Rob has also won eight Canadian Science Fiction and Fantasy Awards (“Auroras”)—four for year’s best novel, and four for year’s best short story. He’s also won three Japanese Seiun Awards for Best Foreign Novel of the Year (for End of an Era, Frameshift, and Illegal Alien), as well as the Collectors Award for Most Collectable Author of 2003, presented by Barry R. Levin Science Fiction & Fantasy Literature, the world’s leading SF rare-book dealer.

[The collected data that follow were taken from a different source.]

Relations of Homo sapiens ARL5B in Comparative Toxicogenomics Database, through Pathway Commons
Gene-to-gene relations here were derived automatically, often by joining two papers through a shared chemical. They need not mean that one gene acts on the other.

ARL5B has its expression controlled by NOG [PMID 27188386]; PPARA [PMID 19710929].
ARL5B is affected by (-)-demecolcine [PMID 23649840]; 15-acetyldeoxynivalenol [PMID 23792671]; 2,2',4,4'-Tetrabromodiphenyl ether [PMID 19095052]; Arsenic Trioxide [PMID 22521957]; CGP 52608 [PMID 28238834]; Copper [PMID 20971185]; Gold [PMID 25523186]; N(alpha)-methyl-L-tryptophan [PMID 31054353]; S-(1,2-dichlorovinyl)-L-cysteine [PMID 35811015]; Vincristine [PMID 23649840]; Zinc deficiency [PMID 18593933]; acetaldehyde [PMID 23416264]; acrolein [PMID 32699268]; aflatoxin M1 [PMID 30928695]; alpha-pinene [PMID 32699268]; aristolochic acid A [PMID 33212167]; benzo[a]pyrene [PMID 20106945]; benzo[a]pyrene diol epoxide I [PMID 26238291]; calcitriol [PMID 16002434]; cisplatin [PMID 27392435]; copper(II) sulfate [PMID 19549813]; crocidolite asbestos [PMID 18687144]; cyclosporin A [PMID 20106945, 21632981, 25562108]; dorsomorphin [PMID 27188386]; doxorubicin [PMID 29803840].
ARL5B is affected by entinostat [PMID 26272509, 27188386]; hydrogen peroxide [PMID 20044591]; leflunomide [PMID 28988120]; lipopolysaccharide [PMID 35811015]; methyl methanesulfonate [PMID 23649840]; methylmercury chloride [PMID 28001369]; naphthoquinone [PMID 23811387]; nickel atom [PMID 23195993, 24768652, 25583101]; ozone [PMID 32699268]; paracetamol [PMID 26690555, 33387578]; perfluorooctane-1-sulfonic acid [PMID 27153767]; phenobarbital [PMID 19159669]; pirinixic acid [PMID 19710929]; silicon dioxide [PMID 23806026]; torcetrapib [PMID 23228038]; trichostatin A [PMID 28542535]; valproic acid [PMID 23179753, 27188386]; volatile organic compound [PMID 32699268]; zoledronic acid [PMID 20977926].
ARL5B is in a complex with RORA.
SO1578 regulon
Shewanella sp ANA-3, RegPrecise 3

Biological process: Glutathione metabolism
Regulator family: TetR
Regulator locus tag: Shewana3_2864
Regulog: SO1578 - Shewanellaceae
Regulator type: Transcription factor
Regulation mode: repressor
Size: 3 genes in 2 operons
Method: comparative genomics reconstruction; positions are relative to the first gene's start codon

Regulated operons:
Operon SO1578
  Site: TTAACGGAACGATCGGTTAG at -112 (score 6.6)
  SO1578 (Shewana3_2864): Transcriptional regulator, TetR family
Operon SO1577-SO1576
  Site: CTAACCGATCGTTCCGTTAA at -63 (score 6.6)
  SO1577 (Shewana3_2865): Glutathione S-transferase (EC 2.5.1.18)
  SO1576 (Shewana3_2866): Glutathione S-transferase (EC 2.5.1.18)
- Hyphomonas neptunium (strain ATCC 15444): trmB (Q0C600)
- Idiomarina loihiensis (strain ATCC BAA-735 / DSM 15497 / L2-TR): trmB (Q5QY61)
- Jannaschia sp. (strain CCS1): trmB (Q28UI8)
- Klebsiella pneumoniae subsp. pneumoniae (strain ATCC 700721 / MGH 78578): trmB (A6TDW8)
- Kluyveromyces lactis (strain ATCC 8585 / CBS 2359 / DSM 70799 / NBRC 1267 / NRRL Y-1140 / WM37) (Yeast) (Candida sphaerica): TRM8 (Q6CY47)
- Lachnoclostridium phytofermentans (strain ATCC 700394 / DSM 18823 / ISDg) (Clostridium phytofermentans): trmB (A9KLV5)
- Lacticaseibacillus casei (strain BL23) (Lactobacillus casei): trmB (B3WF63)
- Lacticaseibacillus paracasei (strain ATCC 334 / BCRC 17002 / CCUG 31169 / CIP 107868 / KCTC 3260 / NRRL B-441) (Lactobacillus paracasei): trmB (Q037Y3)
- Lactiplantibacillus plantarum (strain ATCC BAA-793 / NCIMB 8826 / WCFS1) (Lactobacillus plantarum): trmB (Q88WZ9)
- Lactobacillus acidophilus (strain ATCC 700396 / NCK56 / N2 / NCFM): trmB (Q5FIS5)
- Lactobacillus delbrueckii subsp. bulgaricus (strain ATCC 11842 / DSM 20081 / BCRC 10696 / JCM 1002 / NBRC 13953 / NCIMB 11778 / NCTC 12712 / WDCM 00102 / Lb 14): trmB (Q1G997)
- Lactobacillus delbrueckii subsp. bulgaricus (strain ATCC BAA-365 / Lb-18): trmB (Q049E6)
- Lactobacillus gasseri (strain ATCC 33323 / DSM 20243 / BCRC 14619 / CIP 102991 / JCM 1131 / KCTC 3163 / NCIMB 11718 / NCTC 13722 / AM63): trmB (Q041S2)
- Lactobacillus helveticus (strain DPC 4571): trmB (A8YWH0)
- Lactobacillus johnsonii (strain CNCM I-12250 / La1 / NCC 533): trmB (Q74I98)
- Lactococcus lactis subsp. cremoris (strain MG1363): trmB (A2RM55)
- Lactococcus lactis subsp. cremoris (strain SK11): trmB (Q030M2)
- Lactococcus lactis subsp. lactis (strain IL1403) (Streptococcus lactis): trmB (Q9CHI2)
- Latilactobacillus sakei subsp. sakei (strain 23K) (Lactobacillus sakei subsp. sakei): trmB (Q38XZ3)
- Legionella pneumophila (strain Corby): trmB (A5IHB4)
- Legionella pneumophila (strain Lens): trmB (Q5WZ61)
- Legionella pneumophila (strain Paris): trmB (Q5X7R0)
- Legionella pneumophila subsp. pneumophila (strain Philadelphia 1 / ATCC 33152 / DSM 7513): trmB (Q5ZY91)
- Leifsonia xyli subsp. xyli (strain CTCB07): trmB (Q6AFR0)
- Leptospira borgpetersenii serovar Hardjo-bovis (strain JB197): trmB (Q04W54)
- Leptospira borgpetersenii serovar Hardjo-bovis (strain L550): trmB (Q04XB2)
- Leptospira interrogans serogroup Icterohaemorrhagiae serovar Lai (strain 56601): trmB (Q8F9Q1)
- Leptospira interrogans serogroup Icterohaemorrhagiae serovar copenhageni (strain Fiocruz L1-130): trmB (Q72W15)
- Leuconostoc citreum (strain KM20): trmB (B1MZE7)
- Leuconostoc mesenteroides subsp. mesenteroides (strain ATCC 8293 / DSM 20343 / BCRC 11652 / CCM 1803 / JCM 6124 / NCDO 523 / NBRC 100496 / NCIMB 8023 / NCTC 12954 / NRRL B-1118 / 37Y): trmB (Q03WU9)
- Levilactobacillus brevis (strain ATCC 367 / BCRC 12310 / CIP 105137 / JCM 1170 / LMG 11437 / NCIMB 947 / NCTC 947) (Lactobacillus brevis): trmB (Q03QE7)
- Ligilactobacillus salivarius (strain UCC118) (Lactobacillus salivarius): trmB (Q1WUP5)
- Limosilactobacillus fermentum (strain NBRC 3956 / LMG 18251) (Lactobacillus fermentum): trmB (B2GDC8)
- Limosilactobacillus reuteri (strain DSM 20016) (Lactobacillus reuteri): trmB (A5VKZ3)
- Limosilactobacillus reuteri subsp. reuteri (strain JCM 1112) (Lactobacillus reuteri): trmB (B2G8C8)
- Listeria innocua serovar 6a (strain ATCC BAA-680 / CLIP 11262): trmB (Q92B94)
- Listeria monocytogenes serotype 4a (strain HCC23): trmB (B8DHC7)
- Listeria monocytogenes serotype 4b (strain F2365): trmB (Q71Z52)
- Listeria monocytogenes serovar 1/2a (strain ATCC BAA-679 / EGD-e): trmB (Q8Y6R8)
- Listeria welshimeri serovar 6b (strain ATCC 35897 / DSM 20650 / CCUG 15529 / CIP 8149 / NCTC 11857 / SLCC 5334 / V8): trmB (A0AJ67)
- Lodderomyces elongisporus (strain ATCC 11503 / CBS 2605 / JCM 1781 / NBRC 1676 / NRRL YB-4239) (Yeast) (Saccharomyces elongisporus): TRM8 (A5E7T4)
pyruvate:(E)-oct-2-enal acetaldehydetransferase (decarboxylating)
KEGG reaction R11141

Equation:
Pyruvate + trans-2-Octenal <=> (S)-3-Acetyloctanal + CO2

Compounds:
  CO2 (C00011, CO2)
  Pyruvate (C00022, C3H4O3)
  trans-2-Octenal (C21138, C8H14O)
  (S)-3-Acetyloctanal (C21139, C10H18O2)

Substrate-product pairs:
  trans-2-Octenal / (S)-3-Acetyloctanal (RC03367)

Pathways:
  Prodigiosin biosynthesis (map00333)
  Metabolic pathways (map01100)
  Biosynthesis of secondary metabolites (map01110)

Modules:
  Prodigiosin biosynthesis, L-proline => prodigiosin (M00837)

Enzymes:
  3-acetyloctanal synthase (EC 2.2.1.12)

Orthologs:
  3-acetyloctanal synthase (pigD, K21428)

Cross-references:
  RHEA: 42835
DLEU1 (Homo sapiens): relations recorded in Comparative Toxicogenomics Database
Gene-to-gene relations here were derived automatically, often by joining two papers through a shared chemical. They need not mean that one gene acts on the other.

DLEU1 is affected by Arsenic Trioxide [PMID 27829220]; CGP 52608 [PMID 28238834]; aflatoxin B1 [PMID 27153756]; bisphenol A [PMID 31601247]; butan-1-ol [PMID 29432896]; cadmium atom [PMID 35301059]; copper(II) sulfate [PMID 19549813]; cyclosporin A [PMID 20106945, 27989131]; dicrotophos [PMID 28302478]; ethanol [PMID 29432896]; fulvestrant [PMID 31601247]; hydrogen peroxide [PMID 20044591]; isobutanol [PMID 29432896]; silicon dioxide [PMID 25351596]; valproic acid [PMID 23179753, 25979313, 28001369, 29154799]; vorinostat [PMID 27188386].
DLEU1 is in a complex with RORA.
beta-Alanine metabolism (pathway)

ModelSEED model template for microbial. Each reaction is followed by the functional roles that bring it into a model.

L-Aspartate + H+ => CO2 + beta-Alanine (rxn00346; conditional)
  requires: Aspartate 1-decarboxylase (EC 4.1.1.11) OR glutamate decarboxylase (EC 4.1.1.15)
ATP + L-Lysine + beta-Alanine <=> PPi + AMP + H+ + beta-Alanyl-L-lysine (rxn00659; conditional)
  requires: carnosine synthase (EC 6.3.2.11)
H2O + beta-Alanyl-L-lysine <=> L-Lysine + beta-Alanine (rxn00660; conditional)
  requires: Xaa-Arg dipeptidase (EC 3.4.13.4)
ATP + L-Arginine + beta-Alanine <=> PPi + AMP + H+ + beta-Alanyl-L-arginine (rxn00661; conditional)
  requires: carnosine synthase (EC 6.3.2.11)
H2O + beta-Alanyl-L-arginine <=> L-Arginine + beta-Alanine (rxn02766; conditional)
  requires: Xaa-Arg dipeptidase (EC 3.4.13.4)
ATP + beta-Alanine + L-Histidine <=> PPi + AMP + H+ + Carnosine (rxn00864; conditional)
  requires: carnosine synthase (EC 6.3.2.11)
H2O + Carnosine <=> beta-Alanine + L-Histidine (rxn00865; conditional)
ATP + beta-Alanine + Pantoate => PPi + AMP + H+ + PAN (rxn01791; conditional)
  requires: Pantoate--beta-alanine ligase (EC 6.3.2.1)
H2O + N-Acetyl-beta-alanine <=> Acetate + beta-Alanine (rxn00658; conditional)
ATP + beta-Alanine + 1-Methylhistidine <=> PPi + AMP + H+ + Anserine (rxn02352; conditional)
  requires: carnosine synthase (EC 6.3.2.11)
H2O + Anserine <=> beta-Alanine + 1-Methylhistidine (rxn02353; conditional)
FAD + Propionyl-CoA <=> Acrylyl-CoA + FADH2 (rxn00673; conditional)
H2O + NAD + 3-Oxopropanoate <=> NADH + 2 H+ + Malonate (rxn01172; conditional)
H2O + NADP + 3-Oxopropanoate <=> NADPH + 2 H+ + Malonate (rxn01173; conditional)
H2O + O2 + 1,3-Propanediamine <=> NH3 + H2O2 + 3-Aminopropanal (rxn02250; conditional)
NADH + 2 H+ + beta-Alanine <=> H2O + NAD + 3-Aminopropanal (rxn00653; conditional)
  requires: Aldehyde dehydrogenase (EC 1.2.1.3)
H2O + beta-Alanyl-L-arginine <=> beta-Alanine + D-Arginine (rxn15437; gapfilling)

Rob edits the Robert J. Sawyer Books imprint for Red Deer Press; is profiled in Canadian Who’s Who; has been interviewed over 200 times on TV; and has given talks and readings at countless venues, including the Library of Congress and the Canadian embassy in Tokyo. Born in Ottawa in 1960, he now lives just west of Toronto, with poet Carolyn Clink, his wife of twenty years.